Maggin had the idea of playing on the ideas Moore had established in Supreme, especially in the 1950s. He proposed a 48-page one-shot called Seduction of the Innocent:
"It's Supreme and Fighting American and a lot of Alan Moore characters like Professor Night and the Fisherman and what was going on in the real world at that time. A major character is President Eisenhower. Some other minor characters are Bill Gaines, Jack Kirby, and [Red-baiting U.S. Senator] Joe McCarthy. It involves the Army-McCarthy hearings. I can't tell you what the story is about, but what it is really about is people with specific agendas imposing them upon the rest of the world in order to advance their own careers."
In Seduction of the Innocent, Maggin proposed that Supreme and the Fighting American find themselves the subjects of Congressional hearings, much as comic books were investigated in the real world by Senator Estes Kefauver of Tennessee. The comic, of course, takes its name from the book of the same name, written by Dr. Frederick Wertham in the early '50s. Wertham's book purported to expose sexual overtones hidden in the comics of the day and claimed comics could and did cause children to become juvenile delinquents. The book led to Senator Kefauver's hearings, and it was these hearings that led to the creation of the Comics Code Authority, which set strict and often abusrd guidelines about what was and was not acceptable content for comics, which Moore's Swamp Thing was one of the first DC comics to take off of their cover.

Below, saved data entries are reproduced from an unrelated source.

Organism: Aegilops tauschii
Source: MapMan bin assignment (PLAZA 5.0)

Genes assigned to this bin (1):
- AET3Gv20215500

MapMan bin: Protein modification > glycosylation > N-linked glycosylation > DPMS dolichol-phosphate-mannose synthase complex > membrane-anchor component DPMS3
Identifier: 18.1.1.2.3
Parent terms: is a Protein modification > glycosylation > N-linked glycosylation > DPMS dolichol-phosphate-mannose synthase complex
EMBL GEMs Thiohalospira halophila DSM 15071 HL3: Sulfur metabolism
Organism: Thiohalospira halophila DSM 15071 HL3
4 reactions.
The model file names no subsystems; reactions are grouped by the subsystem or pathway that their identifiers have in BiGG, VMH, KEGG or MetaCyc.

1. Metanesulfonate reductase  NADPH2, EC 1.8.2.2
   3 H2O + 3 NADP+ + Methanethiol <=> 4 H+ + Methanesulfonate + 3 NADPH  (cytosol)

2. Sulfite reductase (menaquinol) periplasmic
   3 Menaquinol 8 [cytosol] + 2 H+ [periplasm] + Sulfite [periplasm] => 3 Menaquinone 8 [cytosol] + 3 H2O [periplasm] + Hydrogen sulfide [periplasm]

3. Thiosulfate Reductase, EC 2.8.1.3
   2 Reduced glutathione + Thiosulfate <=> Oxidized glutathione + Hydrogen sulfide + Sulfite  (cytosol)

4. Sulfite reductase (NADPH2), EC 1.8.1.2
   5 H+ + 3 NADPH + Sulfite => 3 H2O + Hydrogen sulfide + 3 NADP+  (cytosol)
513. MNXR22346_i, EC 3.1.2.-
   H2O + 3-[(3aS,4S,5R,7aS)-5-hydroxy-7a-methyl-1-oxo-octahydro-1H-inden-4-yl]-3-oxopropanoyl-CoA <-> H(+) + 3-[(3aS,4S,5R,7aS)-5-hydroxy-7a-methyl-1-oxo-octahydro-1H-indene-4-carboxylate + acetyl-CoA(4-)  (intracellular)

514. MNXR22522_i
   2 H2O + acetyl-CoA(4-) <-> 5 H(+) + CoA + glyoxylate  (intracellular)

515. MNXR63650_i
   glyoxylate + propanoyl-CoA <-> (2R,3S)-β-methylmalyl-CoA  (intracellular)
   Genes: MetaCyc_GJ7O_4406_MONOMER

516. MNXR3074_i, EC 4.1.3.1
   D-threo-isocitrate(3-) <-> succinate(2-) + glyoxylate  (intracellular)

517. MNXR62931_i, EC 1.4.3.19
   H(+) + 2-iminoacetate + H2O <-> NH4(+) + glyoxylate  (intracellular)

518. MNXR63351_i
   2 H(+) + H2O + dioxygen + 4-Imidazolone-5-propanoate <-> NH4(+) + formate + 4-oxoglutaramate  (intracellular)

519. MNXR22526_i
   H(+) + formate + 5,6,7,8-tetrahydromethanopterin(3-) <-> N(5)-formyl-5,6,7,8-tetrahydromethanopterin(3-) + H2O  (intracellular)
   Genes: MetaCyc_GJ7O_1889_MONOMER
One subsystem of Chaetoceros_gracilis_photo (zimmermann-kogadeeva-group/Practical_Metabolic_modelling), a genome-scale metabolic model of Chaetoceros neogracilis: 1121 reactions and 6 genes (part 7 of 10).
The model file names no subsystems; reactions are grouped by the subsystem or pathway that their identifiers have in BiGG, VMH, KEGG or MetaCyc.

660. Phospholipid: diacylglycerol acyltransferase (16:1(9Z)/16:0/20:5(5Z,8Z,11Z,14Z,17Z))
   1,2-Diacyl-sn-glycerol(16:1(9Z)/16:0) + Phosphatidylethanolamine(16:0/20:5(5Z,8Z,11Z,14Z,17Z)) => 1-Acyl-sn-glycero-3-phosphoethanolamine (n-C16:0) + Triacylglycerol (16:1(9Z)/16:0/20:5(5Z,8Z,11Z,14Z,17Z))  (cytosol)
   Genes: g815_t1

661. Phospholipid: diacylglycerol acyltransferase (16:1(9Z)/16:0/20:5(5Z,8Z,11Z,14Z,17Z))
   1,2-Diacyl-sn-glycerol(16:1(9Z)/16:0) + Phosphatidylethanolamine(16:1(9Z)/20:5(5Z,8Z,11Z,14Z,17Z)) => 1-Acyl-sn-glycero-3-phosphoethanolamine (n-C16:1) + Triacylglycerol (16:1(9Z)/16:0/20:5(5Z,8Z,11Z,14Z,17Z))  (cytosol)
   Genes: g815_t1

662. Phospholipid: diacylglycerol acyltransferase (16:1(9Z)/16:0/20:5(5Z,8Z,11Z,14Z,17Z))
   1,2-Diacyl-sn-glycerol(16:1(9Z)/16:0) + Phosphatidylethanolamine(18:1(9Z)/20:5(5Z,8Z,11Z,14Z,17Z)) => 1-Acyl-sn-glycero-3-phosphoethanolamine (n-C18:1) + Triacylglycerol (16:1(9Z)/16:0/20:5(5Z,8Z,11Z,14Z,17Z))  (cytosol)
   Genes: g815_t1

663. Phospholipid: diacylglycerol acyltransferase (16:1(9Z)/16:0/20:5(5Z,8Z,11Z,14Z,17Z))
   1,2-Diacyl-sn-glycerol(16:1(9Z)/16:0) + Phosphatidylethanolamine(22:6(4Z,7Z,10Z,13Z,16Z,19Z)/20:5(5Z,8Z,11Z,14Z,17Z)) => 1-22:6(4Z,7Z,10Z,13Z,16Z,19Z)-2-lysophosphatidylethanolamine + Triacylglycerol (16:1(9Z)/16:0/20:5(5Z,8Z,11Z,14Z,17Z))  (cytosol)
   Genes: g815_t1

664. Phospholipid: diacylglycerol acyltransferase (16:1(9Z)/16:0/20:5(5Z,8Z,11Z,14Z,17Z))
   1,2-Diacyl-sn-glycerol(16:1(9Z)/16:0) + Phosphatidylethanolamine(18:2(9Z,12Z)/20:5(5Z,8Z,11Z,14Z,17Z)) => 1-18:2(9Z,12Z)-2-lysophosphatidylethanolamine + Triacylglycerol (16:1(9Z)/16:0/20:5(5Z,8Z,11Z,14Z,17Z))  (cytosol)
   Genes: g815_t1

665. Phospholipid: diacylglycerol acyltransferase (16:1(9Z)/14:0/18:3(6Z,9Z,12Z))
   1,2-Diacyl-sn-glycerol(16:1(9Z)/14:0) + Phosphatidylethanolamine(18:0/18:3(6Z,9Z,12Z)) => 1-Acyl-sn-glycero-3-phosphoethanolamine (18:0) + Triacylglycerol (16:1(9Z)/14:0/18:3(6Z,9Z,12Z))  (cytosol)
   Genes: g815_t1

666. Phospholipid: diacylglycerol acyltransferase (16:1(9Z)/14:0/18:3(6Z,9Z,12Z))
   1,2-Diacyl-sn-glycerol(16:1(9Z)/14:0) + Phosphatidylethanolamine(20:5(5Z,8Z,11Z,14Z,17Z)/18:3(6Z,9Z,12Z)) => 1-20:5(5Z,8Z,11Z,14Z,17Z)-2-lysophosphatidylethanolamine + Triacylglycerol (16:1(9Z)/14:0/18:3(6Z,9Z,12Z))  (cytosol)
   Genes: g815_t1

667. Phospholipid: diacylglycerol acyltransferase (16:0/16:0/18:3(6Z,9Z,12Z))
   1,2-Diacyl-sn-glycerol (dihexadecanoyl, n-C16:0) + Phosphatidylcholine(14:0/18:3(6Z,9Z,12Z)) => 1-14:0-2-lysophosphatidylcholine + Triacylglycerol (16:0/16:0/18:3(6Z,9Z,12Z))  (cytosol)
   Genes: g815_t1

668. Phospholipid: diacylglycerol acyltransferase (16:0/16:0/18:3(6Z,9Z,12Z))
   1,2-Diacyl-sn-glycerol (dihexadecanoyl, n-C16:0) + Phosphatidylcholine(16:0/18:3(6Z,9Z,12Z)) => 1-16:0-2-lysophosphatidylcholine + Triacylglycerol (16:0/16:0/18:3(6Z,9Z,12Z))  (cytosol)
   Genes: g815_t1

669. Phospholipid: diacylglycerol acyltransferase (16:0/16:0/18:3(6Z,9Z,12Z))
   1,2-Diacyl-sn-glycerol (dihexadecanoyl, n-C16:0) + Phosphatidylcholine(18:0/18:3(6Z,9Z,12Z)) => 1-18:0-2-lysophosphatidylcholine + Triacylglycerol (16:0/16:0/18:3(6Z,9Z,12Z))  (cytosol)
   Genes: g815_t1

670. Phospholipid: diacylglycerol acyltransferase (16:0/16:0/18:3(6Z,9Z,12Z))
   1,2-Diacyl-sn-glycerol (dihexadecanoyl, n-C16:0) + Phosphatidylcholine(18:1(9Z)/18:3(6Z,9Z,12Z)) => 1-18:1(9Z)-2-lysophosphatidylcholine + Triacylglycerol (16:0/16:0/18:3(6Z,9Z,12Z))  (cytosol)
   Genes: g815_t1

671. Phospholipid: diacylglycerol acyltransferase (16:0/16:0/18:3(6Z,9Z,12Z))
   1,2-Diacyl-sn-glycerol (dihexadecanoyl, n-C16:0) + Phosphatidylcholine(22:6(4Z,7Z,10Z,13Z,16Z,19Z)/18:3(6Z,9Z,12Z)) => 1-22:6(4Z,7Z,10Z,13Z,16Z,19Z)-2-lysophosphatidylcholine + Triacylglycerol (16:0/16:0/18:3(6Z,9Z,12Z))  (cytosol)
   Genes: g815_t1

672. Phospholipid: diacylglycerol acyltransferase (16:0/16:0/18:3(6Z,9Z,12Z))
   1,2-Diacyl-sn-glycerol (dihexadecanoyl, n-C16:0) + Phosphatidylethanolamine(14:0/18:3(6Z,9Z,12Z)) => 1-Acyl-sn-glycero-3-phosphoethanolamine (n-C14:0) + Triacylglycerol (16:0/16:0/18:3(6Z,9Z,12Z))  (cytosol)
   Genes: g815_t1

673. Phospholipid: diacylglycerol acyltransferase (16:0/16:0/18:3(6Z,9Z,12Z))
   1,2-Diacyl-sn-glycerol (dihexadecanoyl, n-C16:0) + Phosphatidylethanolamine(16:0/18:3(6Z,9Z,12Z)) => 1-Acyl-sn-glycero-3-phosphoethanolamine (n-C16:0) + Triacylglycerol (16:0/16:0/18:3(6Z,9Z,12Z))  (cytosol)
   Genes: g815_t1

674. Phospholipid: diacylglycerol acyltransferase (16:0/16:0/18:3(6Z,9Z,12Z))
   1,2-Diacyl-sn-glycerol (dihexadecanoyl, n-C16:0) + Phosphatidylethanolamine(16:1(9Z)/18:3(6Z,9Z,12Z)) => 1-Acyl-sn-glycero-3-phosphoethanolamine (n-C16:1) + Triacylglycerol (16:0/16:0/18:3(6Z,9Z,12Z))  (cytosol)
   Genes: g815_t1

675. Phospholipid: diacylglycerol acyltransferase (16:0/16:0/18:3(6Z,9Z,12Z))
   1,2-Diacyl-sn-glycerol (dihexadecanoyl, n-C16:0) + Phosphatidylethanolamine(18:2(9Z,12Z)/18:3(6Z,9Z,12Z)) => 1-18:2(9Z,12Z)-2-lysophosphatidylethanolamine + Triacylglycerol (16:0/16:0/18:3(6Z,9Z,12Z))  (cytosol)
   Genes: g815_t1

676. Phospholipid: diacylglycerol acyltransferase (16:0/16:0/18:3(6Z,9Z,12Z))
   1,2-Diacyl-sn-glycerol (dihexadecanoyl, n-C16:0) + Phosphatidylethanolamine(18:1(9Z)/18:3(6Z,9Z,12Z)) => 1-Acyl-sn-glycero-3-phosphoethanolamine (n-C18:1) + Triacylglycerol (16:0/16:0/18:3(6Z,9Z,12Z))  (cytosol)
   Genes: g815_t1

677. Phospholipid: diacylglycerol acyltransferase (16:0/16:0/18:3(6Z,9Z,12Z))
   1,2-Diacyl-sn-glycerol (dihexadecanoyl, n-C16:0) + Phosphatidylethanolamine(22:6(4Z,7Z,10Z,13Z,16Z,19Z)/18:3(6Z,9Z,12Z)) => 1-22:6(4Z,7Z,10Z,13Z,16Z,19Z)-2-lysophosphatidylethanolamine + Triacylglycerol (16:0/16:0/18:3(6Z,9Z,12Z))  (cytosol)
   Genes: g815_t1

678. Phospholipid: diacylglycerol acyltransferase (16:1(9Z)/14:0/18:3(6Z,9Z,12Z))
   1,2-Diacyl-sn-glycerol(16:1(9Z)/14:0) + Phosphatidylcholine(18:2(9Z,12Z)/18:3(6Z,9Z,12Z)) => 1-18:2(9Z,12Z)-2-lysophosphatidylcholine + Triacylglycerol (16:1(9Z)/14:0/18:3(6Z,9Z,12Z))  (cytosol)
   Genes: g815_t1

679. Phospholipid: diacylglycerol acyltransferase (14:0/20:4(5Z,8Z,11Z,14Z)/16:1(9Z))
   1,2-Diacyl-sn-glycerol(14:0/20:4(5Z,8Z,11Z,14Z)) + Phosphatidylcholine(18:2(9Z,12Z)/16:1(9Z)) => 1-18:2(9Z,12Z)-2-lysophosphatidylcholine + Triacylglycerol (14:0/20:4(5Z,8Z,11Z,14Z)/16:1(9Z))  (cytosol)
   Genes: g815_t1

680. Phospholipid: diacylglycerol acyltransferase (14:0/20:4(5Z,8Z,11Z,14Z)/16:1(9Z))
   1,2-Diacyl-sn-glycerol(14:0/20:4(5Z,8Z,11Z,14Z)) + Phosphatidylethanolamine(18:0/16:1(9Z)) => 1-Acyl-sn-glycero-3-phosphoethanolamine (18:0) + Triacylglycerol (14:0/20:4(5Z,8Z,11Z,14Z)/16:1(9Z))  (cytosol)
   Genes: g815_t1

681. Phospholipid: diacylglycerol acyltransferase (14:0/20:4(5Z,8Z,11Z,14Z)/16:1(9Z))
   1,2-Diacyl-sn-glycerol(14:0/20:4(5Z,8Z,11Z,14Z)) + Phosphatidylethanolamine(20:5(5Z,8Z,11Z,14Z,17Z)/16:1(9Z)) => 1-20:5(5Z,8Z,11Z,14Z,17Z)-2-lysophosphatidylethanolamine + Triacylglycerol (14:0/20:4(5Z,8Z,11Z,14Z)/16:1(9Z))  (cytosol)
   Genes: g815_t1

"[Kefauver] was the guy that caused a lot of my friends to spend about ten years among the walking wounded. Kefauver brought up this comic thing in order to get the [Democratic Party's] Vice Presidential nomination in '56, and this was a major tool in what he perceived to be his elevation in the world," Maggin says. "The way to there was to screw up the careers of a lot of guys. And in the course of doing that, these [politicians] don't know what they are doing. They don't know what they're playing with, the lives they're screwing around with."
Maggin loved what Moore was doing in recreating a history for the Awesome heroes.
"A friend of mine who is a hot writer now with a larger company is saying things like, I wish this company wouldn't behave as if it didn't have a history. And what Awesome is doing is creating their history. They're doing it retroactively every day. They're unloading the backstory. And giving the public a chance to noodle around with history."
Maggin also was working on a series called SWAT! which got a preview in the back of Fighting American: Rules of the Game #2. It's essentially Kickass before Kickass. Here's how Maggin explained it:
"Bruce Wayne without the fortune. It's about the idea that you can be a superhero by training hard and being smart and going to the hardware store and buying lots of cool, cheap stuff. It was created by Dan Fraga. He did a five-page promo on the idea and I said, geez, this could be really good. And Dan said, I want to work with a writer. So I said, okay, I can do that.
"It's about this 14 year old kid who has this mad crush on the head cheerleader, who is a head taller than he is, and his SAT scores are through the roof. And she's got this notion that she is in the world to do good in it. And that's what it is, these two kids that have decided that they are going to save the world. Or at least their little corner of it. And they do some good stuff. They never get screwed up, because their hearts are pure. There's nothing wrong with them. They're like the Nineties' Billy Batson."
You can read the promo below. Nothing came of SWAT! or Seduction of the Innocent, as they were swallowed up in the Awesome financial crisis of early 1998.